One subsystem of AGORA2 Escherichia coli DEC13D, a genome-scale metabolic model of Escherichia coli DEC13D, version 2.01: 30 reactions and 42 genes.

1. homoserine O-succinyltransferase, EC 2.3.1.46
   L-homoserine + Succinyl-CoA => CoA + O-Succinyl-L-homoserine  (cytosol)
   Genes: 868199.3.4430.peg

2. O-succinylhomoserine lyase reversible, EC 4.2.99.9
   L-cysteine + O-Succinyl-L-homoserine <=> L-cystathionine + H+ + Succinate  (cytosol)
   Genes: WP_001297633.1 or BE23_RS02730

3. cystathionine b-lyase, EC 4.4.1.8
   L-cystathionine + H2O => L-homocysteine + Ammonium + Pyruvate  (cytosol)
   Genes: 868199.3.3370_18.peg

4. Adenosylhomocysteinase, EC 3.3.1.1
   S-Adenosyl-L-homocysteine + H2O <=> Adenosine + L-homocysteine  (cytosol)
   Genes: WP_001007142.1

5. Cystathionine Beta-Synthase, EC 4.2.1.22
   L-homocysteine + L-serine => L-cystathionine + H2O  (cytosol)
   Genes: 868199.3.2744_5.peg or 868199.3.2750_7.peg

6. Methionine Synthase, EC 2.1.1.13
   5-Methyltetrahydrofolate + L-homocysteine => H+ + L-methionine + 5,6,7,8-Tetrahydrofolate  (cytosol)
   Genes: 868199.3.4437.peg

7. Methionine Adenosyltransferase, EC 2.5.1.6
   ATP + H2O + L-methionine => S-Adenosyl-L-methionine + phosphate + Diphosphate  (cytosol)
   Genes: BE23_RS07940 or BE23_RS27115

8. Methyltransferase, EC 2.1.1.-
   5 Methyltetrahydropteroyltri L glutamate + S-Adenosyl-L-homocysteine + H+ <=> S-Adenosyl-L-methionine + Tetrahydropteroyltri L glutamate  (cytosol)
   Genes: BE23_RS03510 or WP_000153962.1

9. S-adenosyl-L-methionine:(S)-coclaurine-N-methyltransferase
   S-Adenosyl-L-methionine + (S)-Coclaurine <=> S-Adenosyl-L-homocysteine + H+ + (S)-N-Methylcoclaurine  (cytosol)
   Genes: BE23_RS15250 or WP_001286559.1

10. S-adenosylhomocysteine nucleosidase reversible, EC 3.2.2.9
   S-Adenosyl-L-homocysteine + H2O <=> Adenine + S-Ribosyl-L-homocysteine  (cytosol)
   Genes: BE23_RS22155 and BE23_RS22155

11. S-ribosylhomocysteine cleavage enzyme, EC 4.4.1.21
   S-Ribosyl-L-homocysteine => 4,5-dihydroxy-2,3-pentanedione + L-homocysteine  (cytosol)
   Genes: WP_001130207.1 or BE23_RS09205

12. 5 methyltetrahydropteroyltriglutamate homocysteine S methyltransferase, EC 2.1.1.14
   5 Methyltetrahydropteroyltri L glutamate + L-homocysteine => L-methionine + Tetrahydropteroyltri L glutamate  (cytosol)
   Genes: 868199.3.4202_18.peg

13. methionine g lyase, EC 4.4.1.11
   H2O + L-methionine => 2-Oxobutanoate + Methanethiol + Ammonium  (cytosol)
   Genes: BE23_RS13120

14. O-succinylhomoserine lyase (elimination), reversible, EC 4.2.99.9
   H2O + O-Succinyl-L-homoserine <=> 2-Oxobutanoate + H+ + Ammonium + Succinate  (cytosol)
   Genes: WP_001297633.1 or BE23_RS02730

15. L-methionine methanethiol-lyase
   L-methionine <=> 2-Aminobut-2-enoate + Methanethiol  (cytosol)
   Genes: BE23_RS13120

16. L-methionine-S-oxide reductase, reversible, EC 1.8.4.13, 1.8.4.14
   L-Methionine Sulfoxide + Reduced thioredoxin <=> H2O + L-methionine + Oxidized thioredoxin  (cytosol)
   Genes: BE23_RS01030

17. cysteine synthase (Thiosulfate), EC 2.5.1.47
   O-Acetyl-L-serine + Reduced thioredoxin + thiosulfate(2-) <=> Acetate + L-cysteine + H+ + Sulfite + Oxidized thioredoxin  (cytosol)
   Genes: BE23_RS10385

18. Cysteine Desulfhydrase, EC 4.4.1.1
   L-cysteine + H2O => Hydrogen sulfide + Ammonium + Pyruvate  (cytosol)
   Genes: BE23_RS07445 or WP_000763933.1

19. cysteine synthase, EC 2.5.1.47
   O-Acetyl-L-serine + Hydrogen sulfide => Acetate + L-cysteine + H+  (cytosol)
   Genes: 868199.3.2744_5.peg or 868199.3.2750_7.peg

20. Cysteine Transaminase, EC 2.6.1.1, 2.6.1.3
   2-Oxoglutarate + L-cysteine <=> L-glutamate + 3-mercaptopyruvate  (cytosol)
   Genes: WP_000612044.1

21. 2-keto-4-methylthiobutyrate transamination, EC 2.6.1.5, 2.6.1.57
   2-keto-4-methylthiobutyrate + L-glutamate => 2-Oxoglutarate + L-methionine  (cytosol)
   Genes: BE23_RS20150

22. 3-Mercaptopyruvate:Cyanide Sulfurtransferase, EC 2.8.1.2
   3-mercaptopyruvate + Sulfite => Pyruvate + thiosulfate(2-)  (cytosol)
   Genes: BE23_RS18825 or WP_000951213.1

23. 3-sulfolactate bisulfite-lyase
   3-Sulfolactate <=> H+ + Pyruvate + Sulfite  (cytosol)
   Genes: BE23_RS14745 or WP_001237796.1

24. 3-Mercaptolactate:NAD+ Oxidoreductase, EC 1.1.1.27
   3-Mercaptolactate + NAD+ <=> H+ + 3-mercaptopyruvate + NADH  (cytosol)
   Genes: BE23_RS04635

25. 3-Mercaptopyruvate Sulfurtransferase, EC 2.8.1.2
   hydrogen cyanide + 3-mercaptopyruvate => H+ + Pyruvate + thiocyanate  (cytosol)
   Genes: BE23_RS18825 or WP_000951213.1

26. O-Acetyl-L-homoserine succinate-lyase (adding cysteine), EC 2.5.1.48
   O-Acetyl-L-homoserine + L-cysteine => Acetate + L-cystathionine + H+  (cytosol)
   Genes: 868199.3.4364.peg

27. S-adenosyl-L-methionine:S-adenosyl-L-methionine 3-amino-3-carboxypropyltransferase
   3 S-Adenosyl-L-methionine <=> 3 5-Methylthioadenosine + 4 H+ + Nicotianamine  (cytosol)
   Genes: BE23_RS10385

28. RE3009C
   Phosphoadenosine phosphosulfate + Reduced thioredoxin => 2 H+ + adenosine 3,5-bismonophosphate(4-) + Sulfite + Oxidized thioredoxin  (cytosol)
   Genes: (unknown gene and BE23_RS08800) or (WP_000534648.1 or WP_000526492.1 or WP_000213028.1)

29. Serine acetyltransferase (EC 2.3.1.30)
   Acetyl-CoA + L-serine => O-Acetyl-L-serine + CoA  (cytosol)
   Genes: 868199.3.3977_1.peg or 868199.3.402_4.peg

30. L-Serine Ammonia-Lyase Ec:4.3.1.17
   L-serine => Ammonium + Pyruvate  (cytosol)
   Genes: WP_000624298.1 or WP_000622115.1 or ((BE23_RS06935 or BE23_RS13955 or BE23_RS08665) and (BE23_RS06935 or BE23_RS13955 or BE23_RS08665))

Subsystem: Methionine and cysteine metabolism
M6_S346.asm1 (Gibbons-Lab/2023_cdiff_venturelli): Pyruvate metabolism
Organism: an organism or community that the file does not name
15 reactions and 31 genes.
The model file names no subsystems; reactions are grouped by the subsystem or pathway that their identifiers have in BiGG, VMH, KEGG or MetaCyc.

1. Acetate kinase, EC 2.7.2.1, 2.7.2.15
   Acetate + ATP <-> Acetyl phosphate + ADP  (cytosol)
   Genes: M6_S346_k141_97_337

2. Acetyl-CoA synthetase, EC 6.2.1.1
   Acetate + ATP + CoA -> Acetyl-CoA + AMP + Diphosphate  (cytosol)
   Genes: M6_S346_k141_91_121

3. Acetaldehyde dehydrogenase (acetylating), EC 1.2.1.10
   Acetaldehyde + CoA + NAD+ <-> Acetyl-CoA + H+ + NADH  (cytosol)
   Genes: M6_S346_k141_7_21 or M6_S346_k141_81_68 or M6_S346_k141_94_169 or M6_S346_k141_95_59

4. Succinyl-CoA:acetate CoA transferase, EC 2.8.3.18
   Acetate + Succinyl-CoA <-> Acetyl-CoA + Succinate  (cytosol)
   Genes: M6_S346_k141_59_41

5. Lactate racemase, EC 5.1.2.1
   L-Lactate <-> D-Lactate  (cytosol)
   Genes: M6_S346_k141_97_342

6. D-lactate dehydrogenase, EC 1.1.1.28
   D-Lactate + NAD+ <-> H+ + NADH + Pyruvate  (cytosol)
   Genes: M6_S346_k141_7_48

7. D3AIBT
   D-3-Amino-isobutanoate + Pyruvate <-> 2-Methyl-3-oxopropanoate + L-Alanine  (cytosol)

8. Pyruvate formate lyase, EC 2.3.1.54
   CoA + Pyruvate -> Acetyl-CoA + Formate  (cytosol)
   Genes: M6_S346_k141_51_60 or M6_S346_k141_51_61 or M6_S346_k141_89_104 or M6_S346_k141_89_105 or M6_S346_k141_97_394

9. Sodium transport out via ABC system, EC 3.6.3.15, 3.6.3.7
   ATP [cytosol] + H2O [cytosol] + Sodium [cytosol] -> ADP [cytosol] + H+ [cytosol] + Sodium [extracellular space] + Phosphate [cytosol]
   Genes: M6_S346_k141_94_386 or (M6_S346_k141_25_51 and M6_S346_k141_95_46 and M6_S346_k141_95_47 and M6_S346_k141_95_48 and M6_S346_k141_95_49 and M6_S346_k141_95_51 and M6_S346_k141_95_52)

10. Oxaloacetate decarboxylase, EC 1.1.1.38, 1.1.1.40, 4.1.1.3
   H+ + Oxaloacetate -> CO2 + Pyruvate  (cytosol)
   Genes: M6_S346_k141_82_51

11. PANO
   H2O + Methylglyoxal + NAD+ -> 2 H+ + NADH + Pyruvate  (cytosol)
   Genes: M6_S346_k141_91_132

12. Alcohol dehydrogenase  reverse rxn  acetaldehyde   ethanol, EC 1.1.1.1, 1.1.1.71
   Acetaldehyde + H+ + NADH <-> Ethanol + NAD+  (cytosol)
   Genes: M6_S346_k141_78_4

13. Alcohol dehydrogenase (ethanol), EC 1.1.1.1, 1.1.1.71
   Ethanol + NAD+ <-> Acetaldehyde + H+ + NADH  (cytosol)
   Genes: M6_S346_k141_7_21 or M6_S346_k141_95_106 or M6_S346_k141_95_59

14. MLG
   Reduced glutathione + H+ + Methylglyoxal -> S-lactoyl-glutathione  (cytosol)
   Genes: M6_S346_k141_44_85 or M6_S346_k141_7_88 or M6_S346_k141_94_137 or M6_S346_k141_97_378

15. SLGH
   H2O + S-lactoyl-glutathione -> Reduced glutathione + 2 H+ + D-Lactate  (cytosol)
   Genes: M6_S346_k141_78_106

[ABOUT THIS TASK]
Send back exactly, with nothing added, the lines from the first line of the material above through the line holding "1. homoserine O-succinyltransferase, EC"; both ends are included.

[SOLUTION TO THIS PROBLEM]
One subsystem of AGORA2 Escherichia coli DEC13D, a genome-scale metabolic model of Escherichia coli DEC13D, version 2.01: 30 reactions and 42 genes.

1. homoserine O-succinyltransferase, EC 2.3.1.46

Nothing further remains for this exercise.